矢野経済研究所は,2018年の車載ディスプレー関連部材の調査を実施し,前面板やOCA・OCR,車載用加飾フィルム,車載用光学フィルム,車載タッチパネルなど各部材のセグメント別動向,参入企業動向,将来展望を明らかにした(ニュースリリース)。
液晶パネル等の保護を目的として,車載ディスプレーには前面板が設けられている。車載用前面板は従来のカーナビゲーション(以下カーナビ)のほか,CID(Center Information Display)やRSE(Rear Seat Entertainment),クラスター(Instrument Cluster)などの車載ディスプレーの一台当り搭載個数が増えたことに加え,表示デバイスの操作ユーザーインターフェース(UI)として静電容量方式タッチパネル(TP)の採用が進んだことなどから,2017年の車載用前面板世界市場(メーカー出荷数量ベース)は前年比145.5%の2,755万パネルまで拡大したという。
車載用前面板は車載ディスプレーの市場拡大と連動しながら,2018年以降もガラスカバーや樹脂カバー,射出成形品いずれも市場成長が続くと予測する。
車載ディスプレーやTPの曲面・異形化に伴い,前面板にもデザイン性向上につながる曲面形状への対応を求める自動車メーカーのニーズが高まっており,ガラスカバーと樹脂カバーのほか,射出成形品などの曲面対応に向けた取り組みが本格化している。車載ディスプレーは従来のカーナビに加え,カーナビ機能を含めたCIDやDA(Display Audio),RSE,クラスター,HUD(Head Up Display),リアビューミラーなど搭載部位が増えつつあり,市場は拡大傾向にあるという。
これに連動し,前面板や車載ディスプレイ用各種光学フィルム,OCA・OCR,TPなどの主要部材の需要も拡大しており,需要獲得に向けた各部材・材料メーカーの間の競争が激化しているとする。
近年では,自動車メーカー各社による車内及び歩行者の安全確保に繋がる取り組みが進んでおり,自動車の誤作動防止や駐車支援システムなどに対応して簡便かつ瞬時に情報を把握できるように,車載ディスプレーの大画面化が進展している。

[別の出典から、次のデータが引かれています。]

Lyases: carbon-carbon lyases (EC 4.1) in the metabolic network seed_Seed272947_1 of Rickettsia prowazekii (strain Madrid E)

- L-threonine acetaldehyde-lyase (glycine-forming) (rxn00541): L-threonine <=> glycine + acetaldehyde [cytoplasm]. EC 4.1.2.48, 2.1.2.1
- Uroporphyrinogen-III carboxy-lyase (rxn02288): 4 CO2 + coproporphyrinogen III <=> 4 H(+) + uroporphyrinogen III [cytoplasm]. Genes: peg.835. EC 4.1.1.37
- D-fructose-6-phosphate D-erythrose-4-phosphate-lyase (adding phosphate; acetyl-phosphate-forming) (rxn00548): beta-D-fructose 6-phosphate + phosphate <=> D-erythrose 4-phosphate + acetyl phosphate + H2O [cytoplasm]. EC 4.1.2.22
- Phosphatidylserine decarboxylase (n-C12:0) (rxn09197): CO2 + phosphatidylethanolamine didodecanoyl <=> phosphatidylserine didodecanoyl [cytoplasm]. Genes: peg.230. EC 4.1.1.65
- Phosphatidylserine decarboxylase (n-C14:0) (rxn09198): CO2 + phosphatidylethanolamine ditetradecanoyl <=> phosphatidylserine ditetradecanoyl [cytoplasm]. Genes: peg.230. EC 4.1.1.65
- Phosphatidylserine decarboxylase (n-C14:1) (rxn09199): CO2 + phosphatidylethanolamine ditetradec-7-enoyl <=> phosphatidylserine ditetradec-7-enoyl [cytoplasm]. Genes: peg.230. EC 4.1.1.65
- Phosphatidylserine decarboxylase (n-C16:1) (rxn09201): CO2 + phosphatidylethanolamine dihexadec-9enoyl <=> phosphatidylserine dihexadec-9-enoyl [cytoplasm]. Genes: peg.230. EC 4.1.1.65
- Phosphatidylserine decarboxylase (n-C18:1) (rxn09203): CO2 + phosphatidylethanolamine dioctadec-11-enoyl <=> phosphatidylserine dioctadec-11-enoyl [cytoplasm]. Genes: peg.230. EC 4.1.1.65
- isoheptadecanoyl-phosphatidylserine decarboxylase (rxn10232): Diisoheptadecanoylphosphatidylserine <=> CO2 + Diisoheptadecanoylphosphatidylethanolamine [cytoplasm]. Genes: peg.230. EC 4.1.1.65
- anteisoheptadecanoyl-phosphatidylserine decarboxylase (rxn10233): Dianteisoheptadecanoylphosphatidylserine <=> CO2 + Dianteisoheptadecanoylphosphatidylethanolamine [cytoplasm]. Genes: peg.230. EC 4.1.1.65
- isotetradecanoyl-phosphatidylserine decarboxylase (rxn10234): Diisotetradecanoylphosphatidylserine <=> CO2 + Diisotetradecanoylphosphatidylethanolamine [cytoplasm]. Genes: peg.230. EC 4.1.1.65
- isopentadecanoyl-phosphatidylserine decarboxylase (rxn10235): Diisopentadecanoylphosphatidylserine <=> CO2 + Diisopentadecanoylphosphatidylethanolamine [cytoplasm]. Genes: peg.230. EC 4.1.1.65
- anteisopentadecanoyl-phosphatidylserine decarboxylase (rxn10236): Dianteisopentadecanoylphosphatidylserine <=> CO2 + Dianteisopentadecanoylphosphatidylethanolamine [cytoplasm]. Genes: peg.230. EC 4.1.1.65
- isohexadecanoyl-phosphatidylserine decarboxylase (rxn10237): Diisohexadecanoylphosphatidylserine <=> CO2 + Diisohexadecanoylphosphatidylethanolamine [cytoplasm]. Genes: peg.230. EC 4.1.1.65
- Phosphatidylserine decarboxylase (n-C16:0) (rxn09200): CO2 + 1,2-dihexadecanoyl-sn-glycero-3-phosphoethanolamine <=> phosphatidylserine dihexadecanoyl [cytoplasm]. Genes: peg.230. EC 4.1.1.65
- Phosphatidylserine decarboxylase (n-C18:0) (rxn09202): CO2 + phosphatidylethanolamine dioctadecanoyl <=> phosphatidylserine dioctadecanoyl [cytoplasm]. Genes: peg.230. EC 4.1.1.65
- Uroporphyrinogen I carboxy-lyase (rxn03384): coproporphyrinogen I + 4 CO2 <=> 4 H(+) + uroporphyrinogen I [cytoplasm]. Genes: peg.835. EC 4.1.1.37
- Sedoheptulose 1,7-bisphosphate D-glyceraldehyde-3-phosphate-lyase (rxn01334): D-erythrose 4-phosphate + dihydroxyacetone phosphate <=> D-sedoheptulose 1,7-bisphosphate [cytoplasm]. EC 4.1.2.13
- ATP:(R)-5-diphosphomevalonate carboxy-lyase (adding ATP; isopentenyl-diphosphate-forming) (rxn00829): ATP + (R)-5-diphosphomevalonate => ADP + CO2 + isopentenyl diphosphate + phosphate [cytoplasm]. EC 4.1.1.33
- isocitrate glyoxylate-lyase (succinate-forming) (rxn00336): isocitrate(3-) <=> succinate + glyoxylate [cytoplasm]. EC 4.1.3.1
- 3-octaprenyl-4-hydroxybenzoate carboxy-lyase (rxn03393): 4-hydroxy-3-(all-trans-octaprenyl)benzoate + H(+) => 2-all-trans-octaprenylphenol + CO2 [cytoplasm]. Genes: peg.774 or peg.518. EC 4.1.1.98
- D-Xylulose 5-phosphate D-glyceraldehyde-3-phosphate-lyase (adding phosphate; acetyl-phosphate-forming) (rxn01187): D-xylulose 5-phosphate + phosphate => D-glyceraldehyde 3-phosphate + acetyl phosphate + H2O [cytoplasm]. EC 4.1.2.22, 4.1.2.9
- meso-2,6-diaminoheptanedioate carboxy-lyase (L-lysine-forming) (rxn00313): H(+) + meso-2,6-diaminopimelate => L-lysine + CO2 [cytoplasm]. EC 4.1.1.20
- 2-oxo-4-hydroxy-4-carboxy-5-ureidoimidazoline decarboxylase (rxn04456): (S)-2-oxo-4-hydroxy-4-carboxy-5-ureidoimidazoline + H(+) => CO2 + allantoin [cytoplasm]. EC 4.1.1.-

また,自動車メーカーからは,視認性向上のためスマートフォンなどの民生用機器と同等の高精細化や広色域化も求められているほか,搭乗者が車内にいる時間を快適に過ごせるようにカーインテリアデザインの統一感など,車内コックピットのデザイン性向上に関する要望も増えている。
車載ディスプレー関連部材メーカーには,車載ディスプレーの大画面化,高精細化・広色域化,デザイン性向上などに加え,さらに根幹である自動車の安全性確保と車室空間の快適性向上に的確にコミットした商品企画や商品開発,顧客提案が求められているという。
車載ディスプレーやTPの保護用として使用される前面板は,車載ディスプレーの市場拡大と連動しながら今後も市場成長が続くと予測する。車載用前面板はガラスカバーとシート状の樹脂カバーが現時点では主に使用されているが,近年,曲面形状にしたインモールド転写やインサートモールド(INS)による射出成形品の採用が拡大している。
曲面化への対応として,ガラスカバーは曲面ガラスカバー,樹脂カバーも熱曲げシートの開発が進んでいるが,優れた成形加工性による複雑な3D形状など様々なデザインへの対応や,加飾と同時にAG(Anti-Glare)やAFP(Anti-Finger Print)などの表面加工が可能なことなどから,車載ディスプレーやTP向け前面板としての成形品の採用は今後拡大していくと見る。
このようなことから,2020年の車載用前面板世界市場(メーカー出荷数量ベース)は4,390万パネルまで成長し,そのうち射出成形品は685万パネル(構成比15.6%)に拡大すると予測する。
車載用前面板は現在,単に車載ディスプレーやTPの保護というより,異形・曲面形状などのデザイン面から選択される場合が多いという。前面板メーカーには,自動車メーカーの設計自由度を広げ,コックピットのデザイン性向上に貢献できる製品開発が最も重要視される。
車室内コックピットのデザイン向上に繋がるという切り口で顧客ニーズを掘り起こし,デザイン性に価値を見出す前面板,あるいはディスプレー関連部材開発提案をユーザー側に訴求することも,自動車メーカーによる採用拡大の重要なポイントになるとしている。